[Source data]

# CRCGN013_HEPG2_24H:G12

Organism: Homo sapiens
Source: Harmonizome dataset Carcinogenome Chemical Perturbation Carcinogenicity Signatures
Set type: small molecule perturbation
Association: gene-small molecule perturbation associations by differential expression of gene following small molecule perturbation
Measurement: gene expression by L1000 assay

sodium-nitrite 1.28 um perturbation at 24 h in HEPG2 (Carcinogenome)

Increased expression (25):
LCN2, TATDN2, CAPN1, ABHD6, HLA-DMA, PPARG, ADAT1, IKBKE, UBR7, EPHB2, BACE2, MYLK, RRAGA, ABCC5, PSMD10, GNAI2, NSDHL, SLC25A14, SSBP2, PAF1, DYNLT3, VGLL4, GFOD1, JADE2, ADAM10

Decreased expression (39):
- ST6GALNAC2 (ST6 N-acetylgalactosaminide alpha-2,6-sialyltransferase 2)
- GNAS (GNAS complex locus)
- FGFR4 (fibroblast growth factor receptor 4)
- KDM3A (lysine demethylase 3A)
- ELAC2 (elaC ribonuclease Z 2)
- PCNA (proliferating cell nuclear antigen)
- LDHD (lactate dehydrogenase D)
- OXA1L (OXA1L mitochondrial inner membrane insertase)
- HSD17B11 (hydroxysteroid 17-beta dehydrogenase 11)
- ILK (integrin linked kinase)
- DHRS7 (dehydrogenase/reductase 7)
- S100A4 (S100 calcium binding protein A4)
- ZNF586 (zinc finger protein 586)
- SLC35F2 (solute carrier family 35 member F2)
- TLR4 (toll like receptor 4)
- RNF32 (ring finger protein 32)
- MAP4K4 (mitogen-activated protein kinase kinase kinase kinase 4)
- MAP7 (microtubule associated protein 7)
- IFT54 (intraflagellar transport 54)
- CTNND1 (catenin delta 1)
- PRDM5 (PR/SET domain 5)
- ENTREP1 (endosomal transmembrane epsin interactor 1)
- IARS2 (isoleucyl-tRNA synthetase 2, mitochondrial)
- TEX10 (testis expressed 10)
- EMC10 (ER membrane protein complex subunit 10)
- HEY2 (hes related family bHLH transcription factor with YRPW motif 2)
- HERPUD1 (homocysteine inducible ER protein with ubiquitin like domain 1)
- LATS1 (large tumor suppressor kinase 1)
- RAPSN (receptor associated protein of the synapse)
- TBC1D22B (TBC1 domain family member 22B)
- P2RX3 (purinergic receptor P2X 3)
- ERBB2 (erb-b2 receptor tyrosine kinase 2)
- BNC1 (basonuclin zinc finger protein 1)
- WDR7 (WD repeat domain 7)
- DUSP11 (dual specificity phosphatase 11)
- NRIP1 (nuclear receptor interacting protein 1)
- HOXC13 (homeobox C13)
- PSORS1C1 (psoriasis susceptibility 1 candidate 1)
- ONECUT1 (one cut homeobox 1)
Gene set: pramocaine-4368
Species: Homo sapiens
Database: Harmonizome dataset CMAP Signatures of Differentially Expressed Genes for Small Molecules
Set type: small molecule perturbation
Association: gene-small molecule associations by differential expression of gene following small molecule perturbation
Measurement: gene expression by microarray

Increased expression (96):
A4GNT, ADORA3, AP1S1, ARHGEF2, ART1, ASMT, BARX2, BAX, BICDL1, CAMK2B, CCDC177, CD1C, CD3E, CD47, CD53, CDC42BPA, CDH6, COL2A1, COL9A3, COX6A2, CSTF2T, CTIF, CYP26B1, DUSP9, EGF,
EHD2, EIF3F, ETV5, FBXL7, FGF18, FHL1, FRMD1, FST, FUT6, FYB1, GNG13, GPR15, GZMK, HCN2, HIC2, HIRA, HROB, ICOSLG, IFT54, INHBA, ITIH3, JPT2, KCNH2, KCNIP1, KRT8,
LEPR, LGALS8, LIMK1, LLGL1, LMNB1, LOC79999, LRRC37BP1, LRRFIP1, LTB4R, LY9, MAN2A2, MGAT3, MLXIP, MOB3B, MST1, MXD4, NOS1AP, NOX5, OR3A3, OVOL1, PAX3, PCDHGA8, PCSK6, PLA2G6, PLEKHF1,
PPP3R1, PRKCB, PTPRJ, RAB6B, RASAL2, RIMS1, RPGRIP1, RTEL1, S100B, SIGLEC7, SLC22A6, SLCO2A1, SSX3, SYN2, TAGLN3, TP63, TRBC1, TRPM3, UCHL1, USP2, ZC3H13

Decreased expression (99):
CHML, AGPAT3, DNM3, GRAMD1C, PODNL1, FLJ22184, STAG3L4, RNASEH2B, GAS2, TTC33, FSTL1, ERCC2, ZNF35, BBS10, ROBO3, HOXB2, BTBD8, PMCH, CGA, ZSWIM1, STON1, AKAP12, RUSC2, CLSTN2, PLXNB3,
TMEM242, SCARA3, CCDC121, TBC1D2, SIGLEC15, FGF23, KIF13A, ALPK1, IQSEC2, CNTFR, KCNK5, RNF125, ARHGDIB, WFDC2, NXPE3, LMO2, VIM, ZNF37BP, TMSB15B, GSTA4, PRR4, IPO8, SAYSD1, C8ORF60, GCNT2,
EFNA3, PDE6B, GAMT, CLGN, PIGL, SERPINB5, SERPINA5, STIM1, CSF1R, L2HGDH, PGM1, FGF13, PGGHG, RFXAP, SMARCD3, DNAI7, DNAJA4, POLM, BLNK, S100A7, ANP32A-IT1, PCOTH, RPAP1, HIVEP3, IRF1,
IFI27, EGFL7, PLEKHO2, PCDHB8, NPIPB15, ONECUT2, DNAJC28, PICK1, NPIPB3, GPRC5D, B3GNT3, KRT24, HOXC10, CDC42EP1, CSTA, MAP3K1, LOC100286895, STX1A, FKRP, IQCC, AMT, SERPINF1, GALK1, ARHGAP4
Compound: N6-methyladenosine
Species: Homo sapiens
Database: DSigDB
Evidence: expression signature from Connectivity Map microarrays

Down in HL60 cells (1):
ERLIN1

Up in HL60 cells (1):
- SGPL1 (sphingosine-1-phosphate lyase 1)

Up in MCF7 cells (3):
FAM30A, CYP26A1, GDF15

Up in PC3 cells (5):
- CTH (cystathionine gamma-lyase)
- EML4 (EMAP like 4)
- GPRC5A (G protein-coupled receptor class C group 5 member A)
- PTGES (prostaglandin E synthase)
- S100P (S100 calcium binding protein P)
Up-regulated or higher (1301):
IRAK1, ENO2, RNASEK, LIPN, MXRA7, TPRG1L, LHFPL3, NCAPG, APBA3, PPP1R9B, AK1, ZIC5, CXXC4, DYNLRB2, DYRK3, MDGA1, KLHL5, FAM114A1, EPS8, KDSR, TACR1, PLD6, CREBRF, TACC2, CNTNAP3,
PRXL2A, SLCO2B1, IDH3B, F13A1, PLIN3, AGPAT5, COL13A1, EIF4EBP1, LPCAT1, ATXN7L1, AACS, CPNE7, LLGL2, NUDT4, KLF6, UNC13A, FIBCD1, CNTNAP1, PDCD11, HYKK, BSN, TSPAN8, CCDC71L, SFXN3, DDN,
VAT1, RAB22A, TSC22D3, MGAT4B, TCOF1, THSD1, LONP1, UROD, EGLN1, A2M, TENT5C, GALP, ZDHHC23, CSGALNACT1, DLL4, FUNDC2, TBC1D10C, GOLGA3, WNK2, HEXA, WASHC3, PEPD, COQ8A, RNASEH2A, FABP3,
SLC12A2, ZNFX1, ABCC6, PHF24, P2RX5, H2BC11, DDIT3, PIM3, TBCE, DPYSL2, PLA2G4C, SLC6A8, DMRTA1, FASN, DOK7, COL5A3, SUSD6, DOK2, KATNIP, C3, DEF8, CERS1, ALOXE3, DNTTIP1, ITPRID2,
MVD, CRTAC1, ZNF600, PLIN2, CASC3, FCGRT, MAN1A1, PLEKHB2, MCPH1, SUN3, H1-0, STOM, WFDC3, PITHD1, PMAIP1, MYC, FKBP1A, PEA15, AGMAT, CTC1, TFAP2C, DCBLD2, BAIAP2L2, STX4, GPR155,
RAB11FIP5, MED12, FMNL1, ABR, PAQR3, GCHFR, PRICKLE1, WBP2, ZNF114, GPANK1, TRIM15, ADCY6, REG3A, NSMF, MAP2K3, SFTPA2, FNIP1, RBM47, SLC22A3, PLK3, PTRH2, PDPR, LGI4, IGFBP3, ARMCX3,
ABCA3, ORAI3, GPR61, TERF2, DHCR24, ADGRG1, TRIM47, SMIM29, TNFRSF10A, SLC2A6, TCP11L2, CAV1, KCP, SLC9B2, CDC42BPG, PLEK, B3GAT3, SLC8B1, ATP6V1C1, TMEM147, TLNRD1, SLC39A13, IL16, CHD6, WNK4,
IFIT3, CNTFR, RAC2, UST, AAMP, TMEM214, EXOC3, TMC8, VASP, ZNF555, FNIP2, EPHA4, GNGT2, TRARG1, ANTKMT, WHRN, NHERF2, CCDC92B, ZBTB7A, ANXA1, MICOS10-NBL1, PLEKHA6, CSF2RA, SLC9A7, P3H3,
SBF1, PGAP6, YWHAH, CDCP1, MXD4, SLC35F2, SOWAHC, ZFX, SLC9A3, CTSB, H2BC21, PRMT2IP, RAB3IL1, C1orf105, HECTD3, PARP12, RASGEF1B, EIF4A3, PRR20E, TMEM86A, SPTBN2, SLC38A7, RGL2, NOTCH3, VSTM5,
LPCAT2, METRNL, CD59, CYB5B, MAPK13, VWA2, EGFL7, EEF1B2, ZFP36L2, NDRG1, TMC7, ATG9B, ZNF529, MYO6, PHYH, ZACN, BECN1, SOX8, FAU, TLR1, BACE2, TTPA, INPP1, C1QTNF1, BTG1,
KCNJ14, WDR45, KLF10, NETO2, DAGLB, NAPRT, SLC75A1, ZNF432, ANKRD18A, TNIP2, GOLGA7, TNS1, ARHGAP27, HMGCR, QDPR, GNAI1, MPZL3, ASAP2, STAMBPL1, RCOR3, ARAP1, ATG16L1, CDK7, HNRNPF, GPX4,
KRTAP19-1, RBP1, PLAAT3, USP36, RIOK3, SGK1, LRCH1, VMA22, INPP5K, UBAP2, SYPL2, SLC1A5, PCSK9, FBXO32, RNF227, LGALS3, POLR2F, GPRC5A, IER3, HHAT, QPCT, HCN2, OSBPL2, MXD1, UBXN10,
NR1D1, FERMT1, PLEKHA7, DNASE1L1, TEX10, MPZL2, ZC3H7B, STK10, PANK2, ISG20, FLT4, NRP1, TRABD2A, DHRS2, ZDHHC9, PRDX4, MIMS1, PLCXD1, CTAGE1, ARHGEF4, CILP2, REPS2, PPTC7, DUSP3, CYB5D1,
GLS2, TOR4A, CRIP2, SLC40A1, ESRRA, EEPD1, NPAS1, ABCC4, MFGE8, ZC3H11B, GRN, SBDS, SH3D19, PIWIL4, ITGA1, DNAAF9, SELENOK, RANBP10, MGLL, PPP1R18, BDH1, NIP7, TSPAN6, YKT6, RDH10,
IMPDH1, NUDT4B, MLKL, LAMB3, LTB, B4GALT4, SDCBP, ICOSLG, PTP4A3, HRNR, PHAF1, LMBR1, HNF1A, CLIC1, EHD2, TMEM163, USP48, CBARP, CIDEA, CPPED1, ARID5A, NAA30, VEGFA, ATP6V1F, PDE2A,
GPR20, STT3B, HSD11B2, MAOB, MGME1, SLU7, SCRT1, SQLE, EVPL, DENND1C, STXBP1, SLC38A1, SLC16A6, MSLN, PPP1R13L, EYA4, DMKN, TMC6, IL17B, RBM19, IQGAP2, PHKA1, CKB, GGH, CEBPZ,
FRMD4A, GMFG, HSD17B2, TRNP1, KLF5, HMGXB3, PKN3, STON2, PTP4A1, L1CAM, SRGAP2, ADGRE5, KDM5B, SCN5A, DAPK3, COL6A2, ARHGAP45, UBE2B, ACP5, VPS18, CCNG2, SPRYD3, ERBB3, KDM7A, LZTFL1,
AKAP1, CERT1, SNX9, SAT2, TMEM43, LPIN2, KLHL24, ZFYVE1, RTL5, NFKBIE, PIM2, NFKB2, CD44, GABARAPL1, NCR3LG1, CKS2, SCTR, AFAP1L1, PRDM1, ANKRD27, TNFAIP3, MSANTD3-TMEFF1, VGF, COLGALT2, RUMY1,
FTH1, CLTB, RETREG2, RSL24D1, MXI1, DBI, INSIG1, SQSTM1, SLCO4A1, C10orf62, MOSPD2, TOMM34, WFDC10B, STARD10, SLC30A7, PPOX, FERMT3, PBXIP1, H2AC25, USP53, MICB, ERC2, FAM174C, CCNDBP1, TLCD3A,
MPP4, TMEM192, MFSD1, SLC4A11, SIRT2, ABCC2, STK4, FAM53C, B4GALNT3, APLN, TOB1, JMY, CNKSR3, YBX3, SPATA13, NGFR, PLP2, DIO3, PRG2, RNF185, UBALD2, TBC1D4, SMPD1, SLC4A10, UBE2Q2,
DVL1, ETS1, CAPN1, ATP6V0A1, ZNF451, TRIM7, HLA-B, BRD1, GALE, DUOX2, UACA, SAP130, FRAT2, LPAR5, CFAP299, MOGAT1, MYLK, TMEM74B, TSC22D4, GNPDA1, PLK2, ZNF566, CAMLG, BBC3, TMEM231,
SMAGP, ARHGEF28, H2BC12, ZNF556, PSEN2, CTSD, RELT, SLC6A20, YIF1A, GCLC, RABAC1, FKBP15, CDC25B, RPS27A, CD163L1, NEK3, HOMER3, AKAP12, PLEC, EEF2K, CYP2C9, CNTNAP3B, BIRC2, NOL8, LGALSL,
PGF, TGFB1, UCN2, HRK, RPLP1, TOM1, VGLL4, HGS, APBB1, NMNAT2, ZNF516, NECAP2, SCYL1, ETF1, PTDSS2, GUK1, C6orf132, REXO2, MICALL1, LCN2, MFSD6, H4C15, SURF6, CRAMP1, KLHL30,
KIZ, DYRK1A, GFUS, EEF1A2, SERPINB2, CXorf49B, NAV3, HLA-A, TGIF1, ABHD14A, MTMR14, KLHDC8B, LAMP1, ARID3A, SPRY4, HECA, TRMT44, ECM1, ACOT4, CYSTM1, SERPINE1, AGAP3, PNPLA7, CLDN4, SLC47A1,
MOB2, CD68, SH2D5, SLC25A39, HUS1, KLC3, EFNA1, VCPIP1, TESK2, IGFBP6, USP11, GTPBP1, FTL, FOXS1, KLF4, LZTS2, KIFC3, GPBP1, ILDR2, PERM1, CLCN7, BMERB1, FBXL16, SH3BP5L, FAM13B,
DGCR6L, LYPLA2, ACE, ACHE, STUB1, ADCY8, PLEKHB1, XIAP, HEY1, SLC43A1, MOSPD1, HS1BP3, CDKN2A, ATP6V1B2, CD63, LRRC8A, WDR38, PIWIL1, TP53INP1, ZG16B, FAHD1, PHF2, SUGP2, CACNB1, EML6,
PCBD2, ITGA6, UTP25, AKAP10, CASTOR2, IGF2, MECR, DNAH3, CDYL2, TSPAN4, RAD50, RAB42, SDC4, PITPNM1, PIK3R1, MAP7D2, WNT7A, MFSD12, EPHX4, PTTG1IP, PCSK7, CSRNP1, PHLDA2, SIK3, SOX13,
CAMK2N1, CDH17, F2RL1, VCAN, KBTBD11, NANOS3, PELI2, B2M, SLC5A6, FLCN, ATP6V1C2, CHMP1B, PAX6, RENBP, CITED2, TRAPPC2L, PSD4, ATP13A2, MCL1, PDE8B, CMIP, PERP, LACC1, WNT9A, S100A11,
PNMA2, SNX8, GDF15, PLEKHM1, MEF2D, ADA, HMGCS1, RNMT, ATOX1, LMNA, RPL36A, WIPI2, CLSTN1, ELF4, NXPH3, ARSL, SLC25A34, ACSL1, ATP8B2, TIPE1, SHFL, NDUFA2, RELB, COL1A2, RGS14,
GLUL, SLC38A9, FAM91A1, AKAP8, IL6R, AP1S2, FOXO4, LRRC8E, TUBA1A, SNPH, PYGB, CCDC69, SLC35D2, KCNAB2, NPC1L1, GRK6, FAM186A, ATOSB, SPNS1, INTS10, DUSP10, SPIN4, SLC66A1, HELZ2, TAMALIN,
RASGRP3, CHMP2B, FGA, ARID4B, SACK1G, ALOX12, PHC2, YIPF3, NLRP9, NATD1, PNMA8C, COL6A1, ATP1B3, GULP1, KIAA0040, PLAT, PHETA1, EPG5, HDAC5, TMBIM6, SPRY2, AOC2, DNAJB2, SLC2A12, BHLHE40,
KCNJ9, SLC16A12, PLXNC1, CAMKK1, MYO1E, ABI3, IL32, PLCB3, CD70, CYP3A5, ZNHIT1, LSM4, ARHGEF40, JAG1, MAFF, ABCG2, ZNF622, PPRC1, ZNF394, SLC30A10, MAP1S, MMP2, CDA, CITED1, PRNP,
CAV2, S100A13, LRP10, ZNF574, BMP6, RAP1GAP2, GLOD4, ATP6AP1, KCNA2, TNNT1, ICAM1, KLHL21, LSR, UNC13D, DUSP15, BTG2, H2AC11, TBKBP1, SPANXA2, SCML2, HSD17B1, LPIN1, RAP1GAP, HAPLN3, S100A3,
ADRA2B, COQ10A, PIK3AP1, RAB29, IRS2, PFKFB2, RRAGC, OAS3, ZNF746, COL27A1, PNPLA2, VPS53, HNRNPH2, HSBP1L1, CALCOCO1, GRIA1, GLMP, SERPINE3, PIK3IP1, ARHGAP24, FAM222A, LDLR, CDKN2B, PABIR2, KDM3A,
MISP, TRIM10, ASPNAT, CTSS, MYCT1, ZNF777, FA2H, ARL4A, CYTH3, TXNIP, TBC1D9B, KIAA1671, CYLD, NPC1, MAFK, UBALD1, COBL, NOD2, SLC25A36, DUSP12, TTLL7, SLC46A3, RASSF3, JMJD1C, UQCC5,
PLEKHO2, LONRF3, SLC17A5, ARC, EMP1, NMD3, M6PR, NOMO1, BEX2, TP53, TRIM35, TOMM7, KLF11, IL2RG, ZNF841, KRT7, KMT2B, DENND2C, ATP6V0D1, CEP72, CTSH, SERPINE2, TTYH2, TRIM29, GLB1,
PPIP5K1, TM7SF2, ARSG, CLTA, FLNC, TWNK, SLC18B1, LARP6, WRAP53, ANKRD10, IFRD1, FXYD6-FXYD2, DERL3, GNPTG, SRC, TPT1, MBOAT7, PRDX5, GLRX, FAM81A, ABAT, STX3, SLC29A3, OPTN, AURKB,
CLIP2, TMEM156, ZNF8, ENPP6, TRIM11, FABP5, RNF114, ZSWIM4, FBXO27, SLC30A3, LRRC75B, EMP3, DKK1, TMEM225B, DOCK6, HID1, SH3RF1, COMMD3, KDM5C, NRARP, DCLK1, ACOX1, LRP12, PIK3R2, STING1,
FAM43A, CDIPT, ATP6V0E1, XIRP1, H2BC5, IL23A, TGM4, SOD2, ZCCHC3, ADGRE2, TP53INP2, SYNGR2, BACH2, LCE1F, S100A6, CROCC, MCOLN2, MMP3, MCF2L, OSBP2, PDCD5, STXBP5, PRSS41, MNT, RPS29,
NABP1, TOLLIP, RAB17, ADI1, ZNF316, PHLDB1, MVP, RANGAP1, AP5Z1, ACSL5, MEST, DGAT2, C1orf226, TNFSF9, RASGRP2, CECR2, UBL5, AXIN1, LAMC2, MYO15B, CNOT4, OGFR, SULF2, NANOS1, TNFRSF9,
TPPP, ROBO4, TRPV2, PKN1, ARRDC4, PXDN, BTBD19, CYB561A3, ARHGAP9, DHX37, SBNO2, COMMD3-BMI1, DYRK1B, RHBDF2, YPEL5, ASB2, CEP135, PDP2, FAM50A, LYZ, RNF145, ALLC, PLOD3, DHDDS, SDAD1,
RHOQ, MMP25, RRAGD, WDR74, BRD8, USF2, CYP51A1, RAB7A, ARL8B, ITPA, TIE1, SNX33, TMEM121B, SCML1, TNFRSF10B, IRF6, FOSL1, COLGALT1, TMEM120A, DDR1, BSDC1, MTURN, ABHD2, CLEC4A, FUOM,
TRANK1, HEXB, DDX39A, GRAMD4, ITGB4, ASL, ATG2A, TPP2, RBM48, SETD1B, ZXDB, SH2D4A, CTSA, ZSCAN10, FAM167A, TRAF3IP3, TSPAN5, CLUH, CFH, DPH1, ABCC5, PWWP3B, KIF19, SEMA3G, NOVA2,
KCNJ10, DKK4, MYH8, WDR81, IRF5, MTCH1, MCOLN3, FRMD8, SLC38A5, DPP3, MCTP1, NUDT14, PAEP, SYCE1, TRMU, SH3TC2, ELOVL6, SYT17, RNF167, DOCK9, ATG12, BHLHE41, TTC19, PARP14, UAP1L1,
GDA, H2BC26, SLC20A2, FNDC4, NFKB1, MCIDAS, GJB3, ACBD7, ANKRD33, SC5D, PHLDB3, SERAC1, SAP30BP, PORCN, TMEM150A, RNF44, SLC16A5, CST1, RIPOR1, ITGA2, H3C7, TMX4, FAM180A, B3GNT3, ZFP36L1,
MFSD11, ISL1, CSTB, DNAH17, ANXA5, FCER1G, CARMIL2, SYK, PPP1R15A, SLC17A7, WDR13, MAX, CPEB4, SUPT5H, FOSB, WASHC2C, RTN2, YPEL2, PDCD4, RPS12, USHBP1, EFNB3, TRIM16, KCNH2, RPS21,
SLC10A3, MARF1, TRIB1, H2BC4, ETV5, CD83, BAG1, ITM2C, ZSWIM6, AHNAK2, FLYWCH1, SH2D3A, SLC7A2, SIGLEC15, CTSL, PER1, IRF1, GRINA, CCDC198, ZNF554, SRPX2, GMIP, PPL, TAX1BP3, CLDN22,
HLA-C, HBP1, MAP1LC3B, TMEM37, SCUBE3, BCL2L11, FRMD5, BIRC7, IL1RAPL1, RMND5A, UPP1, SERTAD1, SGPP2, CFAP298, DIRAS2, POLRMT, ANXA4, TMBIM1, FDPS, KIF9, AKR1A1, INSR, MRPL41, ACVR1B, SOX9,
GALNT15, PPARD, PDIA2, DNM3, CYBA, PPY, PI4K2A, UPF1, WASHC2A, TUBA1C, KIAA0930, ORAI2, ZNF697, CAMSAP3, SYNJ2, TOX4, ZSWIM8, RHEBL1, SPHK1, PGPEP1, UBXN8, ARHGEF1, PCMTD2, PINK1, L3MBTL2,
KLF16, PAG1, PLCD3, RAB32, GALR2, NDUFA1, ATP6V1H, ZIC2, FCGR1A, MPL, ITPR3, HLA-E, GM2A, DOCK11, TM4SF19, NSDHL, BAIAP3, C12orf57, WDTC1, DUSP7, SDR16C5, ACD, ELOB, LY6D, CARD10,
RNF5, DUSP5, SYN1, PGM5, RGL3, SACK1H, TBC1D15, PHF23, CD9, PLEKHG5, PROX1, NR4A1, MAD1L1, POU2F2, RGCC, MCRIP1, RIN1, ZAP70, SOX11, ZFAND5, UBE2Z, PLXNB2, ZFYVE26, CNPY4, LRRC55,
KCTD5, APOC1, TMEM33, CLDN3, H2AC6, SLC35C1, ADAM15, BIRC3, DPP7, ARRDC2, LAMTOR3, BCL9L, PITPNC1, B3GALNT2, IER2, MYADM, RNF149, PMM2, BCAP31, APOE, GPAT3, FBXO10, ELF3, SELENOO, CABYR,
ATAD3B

BRIEF:
Where the line with "Measurement: gene expression by L1000 assay" ends, your copy should end too; please return exactly the lines from the first line of the data through it.

ANSWER TO THE PROBLEM:
# CRCGN013_HEPG2_24H:G12

Organism: Homo sapiens
Source: Harmonizome dataset Carcinogenome Chemical Perturbation Carcinogenicity Signatures
Set type: small molecule perturbation
Association: gene-small molecule perturbation associations by differential expression of gene following small molecule perturbation
Measurement: gene expression by L1000 assay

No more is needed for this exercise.